(Data to process)
# SNARE interactions in vesicular transport - Mercenaria mercenaria (northern quahog)
KEGG pathway mmer04130
Organism: Mercenaria mercenaria (northern quahog) (Eukaryotes > Animals > other Protostomes > Mollusks)
Class: Genetic Information Processing > Folding, sorting and degradation

Interactions and regulation (reference wiring, genes placed by orthology)
123527568 [VAMP3] activates 123534828 [STX1A].
123547386 [YKT6] activates 123564004 [STX8].

Genes
123534828: syntaxin-like isoform X1 [K04560]
123536209: syntaxin 5 [K08490]
123538339: syntaxin 17 [K08491]
123547035: syntaxin 18 [K08492]
128552686: Golgi SNAP receptor complex member 2 [K08496]
123546430: protein transport protein SEC20 [K08497]
123556584: syntaxin-6-like [K08498]
123564004: syntaxin 8 [K08501]
123566347: unconventional SNARE in the endoplasmic reticulum protein 1 [K08507]
128547197: synaptosomal-associated protein 29 [K08509]
123536992: uncharacterized protein LOC123536992 [K08515]
123557523: vesicle-associated membrane protein 7-like [K08515]
123564732: vesicle-associated membrane protein 8-like [K08515]
123547386: synaptobrevin homolog YKT6 [K08516]
123527568: vesicle-associated membrane protein 3 [K13505]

(Problem details) Please copy every line of the data that carries the string "associated".

(Task solution)
128547197: synaptosomal-associated protein 29 [K08509]
123557523: vesicle-associated membrane protein 7-like [K08515]
123564732: vesicle-associated membrane protein 8-like [K08515]
123527568: vesicle-associated membrane protein 3 [K13505]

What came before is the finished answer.